● What to do: Please copy the leading lines of the entries below exactly, concluding with the line in which "Compounds on the" occurs.
----- Available records
Further reactions:
Hexadecanoic acid => Palmitoyl-CoA. ATP + Hexadecanoic acid + CoA <=> AMP + Palmitoyl-CoA + Diphosphate (R01280, EC 6.2.1.3). Catalysed by long-chain-fatty-acid---CoA ligase: Tsp_00453, Tsp_03822, Tsp_06708.
Acyl-[acyl-carrier protein] + Malonyl-[acyl-carrier protein] => 3-Oxoacyl-[acyl-carrier protein]. Acyl-[acyl-carrier protein] + Malonyl-[acyl-carrier protein] <=> 3-Oxoacyl-[acyl-carrier protein] + CO2 + Acyl-carrier protein (R02768, EC 2.3.1.179). Catalysed by 3-oxoacyl-[acyl-carrier-protein] synthase II: Tsp_00589.
trans-2,3-Dehydroacyl-[acyl-carrier protein] <=> Acyl-[acyl-carrier protein]. Acyl-[acyl-carrier protein] + NADP+ <=> trans-2,3-Dehydroacyl-[acyl-carrier protein] + NADPH + H+ (R01404, EC 1.3.1.-). Catalysed by fatty acid synthase, animal type: Tsp_06638; mitochondrial enoyl-[acyl-carrier protein] reductase / trans-2-enoyl-CoA reductase: Tsp_03549, Tsp_07030.
Hexadecanoyl-[acp] + Malonyl-[acyl-carrier protein] => 3-Oxostearoyl-[acp]. Hexadecanoyl-[acp] + Malonyl-[acyl-carrier protein] <=> 3-Oxostearoyl-[acp] + Acyl-carrier protein + CO2 (R07762, EC 2.3.1.179). Catalysed by 3-oxoacyl-[acyl-carrier-protein] synthase II: Tsp_00589.
Tetradecanoyl-[acp] => Tetradecanoic acid. Tetradecanoyl-[acp] + H2O <=> Acyl-carrier protein + Tetradecanoic acid (R08159, EC 3.1.2.14). Catalysed by fatty acid synthase, animal type: Tsp_06638.
Hexadecanoyl-[acp] => Hexadecanoic acid. Hexadecanoyl-[acp] + H2O <=> Acyl-carrier protein + Hexadecanoic acid (R01706, EC 2.3.1.85). Catalysed by fatty acid synthase, animal type: Tsp_06638.
Malonyl-CoA + Acetyl-CoA => Long-chain fatty acid. Acetyl-CoA + n Malonyl-CoA + 2n NADPH + 2n H+ <=> Long-chain fatty acid + n CO2 + 2n NADP+ + (n+1) CoA + n H2O (R05188, EC 2.3.1.85). Catalysed by fatty acid synthase, animal type: Tsp_06638.
Long-chain fatty acid => Long-chain acyl-CoA. ATP + Long-chain fatty acid + CoA <=> AMP + Diphosphate + Long-chain acyl-CoA (R00390, EC 6.2.1.3). Catalysed by long-chain-fatty-acid---CoA ligase: Tsp_00453, Tsp_03822, Tsp_06708.

Compounds on the map:
Acetyl-CoA; Malonyl-CoA; Palmitoyl-CoA; Acyl-[acyl-carrier protein]; Acyl-carrier protein; Hexadecanoic acid; Malonate; Long-chain fatty acid; 3-Oxoacyl-[acyl-carrier protein]; trans-2,3-Dehydroacyl-[acyl-carrier protein]; (9Z)-Octadecenoic acid; Oleoyl-[acyl-carrier protein]; Malonyl-[acyl-carrier protein]; (3R)-3-Hydroxyacyl-[acyl-carrier protein]; Octadecanoic acid; Decanoic acid; Dodecanoic acid; Long-chain acyl-CoA; Acetyl-[acyl-carrier protein]; Octadecanoyl-[acyl-carrier protein]; cis-Dec-3-enoyl-[acp]; But-2-enoyl-[acyl-carrier protein]; (3R)-3-Hydroxybutanoyl-[acyl-carrier protein]; (3R)-3-Hydroxydecanoyl-[acyl-carrier protein]; (3R)-3-Hydroxyoctanoyl-[acyl-carrier protein]; (3R)-3-Hydroxypalmitoyl-[acyl-carrier protein]; (3R)-3-Hydroxytetradecanoyl-[acyl-carrier protein]; Dodecanoyl-[acyl-carrier protein]; Acetoacetyl-[acp]; Butyryl-[acp]; 3-Oxohexanoyl-[acp]; (3R)-3-Hydroxyhexanoyl-[acyl-carrier protein]; trans-Hex-2-enoyl-[acp]; Hexanoyl-[acp]; 3-Oxooctanoyl-[acp]; trans-Oct-2-enoyl-[acp]; Octanoyl-[acp]; 3-Oxodecanoyl-[acp]; trans-Dec-2-enoyl-[acp]; Decanoyl-[acp]; 3-Oxododecanoyl-[acp]; (3R)-3-Hydroxydodecanoyl-[acyl-carrier protein]; trans-Dodec-2-enoyl-[acp]; 3-Oxotetradecanoyl-[acp]; trans-Tetradec-2-enoyl-[acp]; Tetradecanoyl-[acp]; 3-Oxohexadecanoyl-[acp]; trans-Hexadec-2-enoyl-[acp]; Hexadecanoyl-[acp]; Octanoic acid; Tetradecanoic acid; (9Z)-Hexadecenoic acid; 3-Oxostearoyl-[acp]; (3R)-3-Hydroxyoctadecanoyl-[acyl-carrier protein]; (2E)-Octadecenoyl-[acp]; Hexadecenoyl-[acyl-carrier protein]; Long-chain acyl-[acyl-carrier protein]; n-7 Unsaturated acyl-[acyl-carrier protein]

Modules complete in this genome:
beta-Oxidation, acyl-CoA synthesis (M00086)
Fatty acid biosynthesis, initiation (M00082)
Fatty acid biosynthesis, elongation (M00083)

Related pathways:
Citrate cycle (TCA cycle); Fatty acid elongation; Fatty acid degradation; beta-Alanine metabolism; Glycerolipid metabolism; Glycerophospholipid metabolism; Pyruvate metabolism; Lipoic acid metabolism
EMBL GEMs Sharpea azabuensis DSM 18934: Methionine Metabolism
Organism: Sharpea azabuensis DSM 18934
18 reactions and 11 genes.
The model file names no subsystems; reactions are grouped by the subsystem or pathway that their identifiers have in BiGG, VMH, KEGG or MetaCyc.

1. Homoserine O trans acetylase, EC 2.3.1.31
   Acetyl-CoA + L-Homoserine <=> CoA + O Acetyl L homoserine  (cytosol)
   Genes: metA or T529_RS0110690

2. O acetylhomoserine  thiol  lyase, EC 2.5.1.49
   Hydrogen sulfide + O Acetyl L homoserine => Acetate + H+ + L-Homocysteine  (cytosol)
   Genes: T529_RS0110690

3. Homocysteine S-methyltransferase, EC 2.1.1.10
   S-Adenosyl-L-methionine + L-Homocysteine => S-Adenosyl-L-homocysteine + H+ + L-Methionine  (cytosol)
   Genes: mmuM

4. S-adenosylhomocysteine nucleosidase, EC 3.2.2.9
   S-Adenosyl-L-homocysteine + H2O => Adenine + S-Ribosyl-L-homocysteine  (cytosol)
   Genes: T529_RS0101110

5. S-ribosylhomocysteine cleavage enzyme, EC 4.4.1.21
   S-Ribosyl-L-homocysteine => 4,5-dihydroxy-2,3-pentanedione + L-Homocysteine  (cytosol)
   Genes: T529_RS0111025

6. 4,5-dihydroxy-2,3-pentanedione cyclization (spontaneous)
   4,5-dihydroxy-2,3-pentanedione => (2R,4S)-2-methyl-2,4-dihydroxydihydrofuran-3-one  (cytosol)
   Genes: spontaneous

7. (2R,4S)-2-methyl-2,3,3,4-tetrahydroxytetrahydrofuran synthesis (spontaneous)
   H2O + (2R,4S)-2-methyl-2,4-dihydroxydihydrofuran-3-one => (2R,4S)-2-methyl-2,3,3,4-tetrahydroxytetrahydrofuran  (cytosol)
   Genes: spontaneous

8. Methionine synthase, EC 2.1.1.13
   5-Methyltetrahydrofolate + L-Homocysteine => H+ + L-Methionine + 5,6,7,8-Tetrahydrofolate  (cytosol)
   Genes: T529_RS0109680 or T529_RS0109685

9. Methionine adenosyltransferase, EC 2.5.1.6
   ATP + H2O + L-Methionine => S-Adenosyl-L-methionine + Phosphate + Diphosphate  (cytosol)
   Genes: metK

10. Cytosine 5 methyltransferase, EC 2.1.1.37
   S-Adenosyl-L-methionine + Cytosine <=> S-Adenosyl-L-homocysteine + H+ + 5-Methylcytosine  (cytosol)
   Genes: dcm

11. Methionine oxidation (spontaneous)
   Hydrogen peroxide + L-Methionine => H2O + L-Methionine Sulfoxide  (cytosol)
   Genes: spontaneous

12. L-methionine-S-oxide reductase, EC 1.8.4.14
   L-Methionine Sulfoxide + Reduced thioredoxin => H2O + L-Methionine + Oxidized thioredoxin  (cytosol)
   Genes: msrB

13. Methionine oxidation 2 (spontaneous)
   Hydrogen peroxide + L-Methionine => H2O + L-methionine-R-sulfoxide  (cytosol)
   Genes: spontaneous

14. L-methionine-R-sulfoxide reductase, EC 1.8.4.14
   L-methionine-R-sulfoxide + Reduced thioredoxin => H2O + L-Methionine + Oxidized thioredoxin  (cytosol)
   Genes: msrB

15. Homoserine O-succinyltransferase, EC 2.3.1.46
   L-Homoserine + Succinyl-CoA => CoA + O-Succinyl-L-homoserine  (cytosol)
   Genes: metA

16. O-succinylhomoserine lyase (L-cysteine), EC 2.5.1.48
   L-Cysteine + O-Succinyl-L-homoserine => L-Cystathionine + H+ + Succinate  (cytosol)
   Genes: T529_RS0110690

17. Cystathionine b-lyase, EC 4.4.1.8
   L-Cystathionine + H2O => L-Homocysteine + Ammonium + Pyruvate  (cytosol)
   Genes: T529_RS0111415

18. O-succinylhomoserine lyase (H2S), EC 2.5.1.48
   Hydrogen sulfide + O-Succinyl-L-homoserine => H+ + L-Homocysteine + Succinate  (cytosol)
   Genes: T529_RS0110690

Genes: T529_RS0101110, T529_RS0110690, T529_RS0111415, dcm, mmuM, metA, metK, T529_RS0109680, T529_RS0109685, msrB, T529_RS0111025
Organism: Candidatus Venteria ishoeyi. Proteins placed by automatic annotation (unreviewed entries).

Member: dTDP-4-dehydrorhamnose reductase (EC 1.1.1.133). Genes: rmlD (MBHS_03642, A0A1H6FCG6)
  dTDP-beta-L-rhamnose + NADP(+) = dTDP-4-dehydro-beta-L-rhamnose + NADPH + H(+) [RHEA:21796]

Pathway: LPS O-antigen biosynthesis (bacterial outer membrane biogenesis) in Candidatus Venteria ishoeyi.
Cell cycle organisation > cell cycle control > cyclin-dependent regulation > cyclin activities > cyclin (CYCT)
Sorghum bicolor, MapMan bin assignment (PLAZA 5.0)

Identifier: 13.1.1.1.9
Parent terms: is a Cell cycle organisation > cell cycle control > cyclin-dependent regulation > cyclin activities

Genes assigned to this bin (6):
- LOC8082147 (cyclin-T1-4)
- LOC8057520 (cyclin-T1-1)
- LOC8070784 (cyclin-T1-3)
- Sobic.004G302600
- LOC8071073 (cyclin-T1-3)
- LOC8064072 (cyclin-T1-4)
----------
● Answer to the problem:
Further reactions:
Hexadecanoic acid => Palmitoyl-CoA. ATP + Hexadecanoic acid + CoA <=> AMP + Palmitoyl-CoA + Diphosphate (R01280, EC 6.2.1.3). Catalysed by long-chain-fatty-acid---CoA ligase: Tsp_00453, Tsp_03822, Tsp_06708.
Acyl-[acyl-carrier protein] + Malonyl-[acyl-carrier protein] => 3-Oxoacyl-[acyl-carrier protein]. Acyl-[acyl-carrier protein] + Malonyl-[acyl-carrier protein] <=> 3-Oxoacyl-[acyl-carrier protein] + CO2 + Acyl-carrier protein (R02768, EC 2.3.1.179). Catalysed by 3-oxoacyl-[acyl-carrier-protein] synthase II: Tsp_00589.
trans-2,3-Dehydroacyl-[acyl-carrier protein] <=> Acyl-[acyl-carrier protein]. Acyl-[acyl-carrier protein] + NADP+ <=> trans-2,3-Dehydroacyl-[acyl-carrier protein] + NADPH + H+ (R01404, EC 1.3.1.-). Catalysed by fatty acid synthase, animal type: Tsp_06638; mitochondrial enoyl-[acyl-carrier protein] reductase / trans-2-enoyl-CoA reductase: Tsp_03549, Tsp_07030.
Hexadecanoyl-[acp] + Malonyl-[acyl-carrier protein] => 3-Oxostearoyl-[acp]. Hexadecanoyl-[acp] + Malonyl-[acyl-carrier protein] <=> 3-Oxostearoyl-[acp] + Acyl-carrier protein + CO2 (R07762, EC 2.3.1.179). Catalysed by 3-oxoacyl-[acyl-carrier-protein] synthase II: Tsp_00589.
Tetradecanoyl-[acp] => Tetradecanoic acid. Tetradecanoyl-[acp] + H2O <=> Acyl-carrier protein + Tetradecanoic acid (R08159, EC 3.1.2.14). Catalysed by fatty acid synthase, animal type: Tsp_06638.
Hexadecanoyl-[acp] => Hexadecanoic acid. Hexadecanoyl-[acp] + H2O <=> Acyl-carrier protein + Hexadecanoic acid (R01706, EC 2.3.1.85). Catalysed by fatty acid synthase, animal type: Tsp_06638.
Malonyl-CoA + Acetyl-CoA => Long-chain fatty acid. Acetyl-CoA + n Malonyl-CoA + 2n NADPH + 2n H+ <=> Long-chain fatty acid + n CO2 + 2n NADP+ + (n+1) CoA + n H2O (R05188, EC 2.3.1.85). Catalysed by fatty acid synthase, animal type: Tsp_06638.
Long-chain fatty acid => Long-chain acyl-CoA. ATP + Long-chain fatty acid + CoA <=> AMP + Diphosphate + Long-chain acyl-CoA (R00390, EC 6.2.1.3). Catalysed by long-chain-fatty-acid---CoA ligase: Tsp_00453, Tsp_03822, Tsp_06708.

Compounds on the map:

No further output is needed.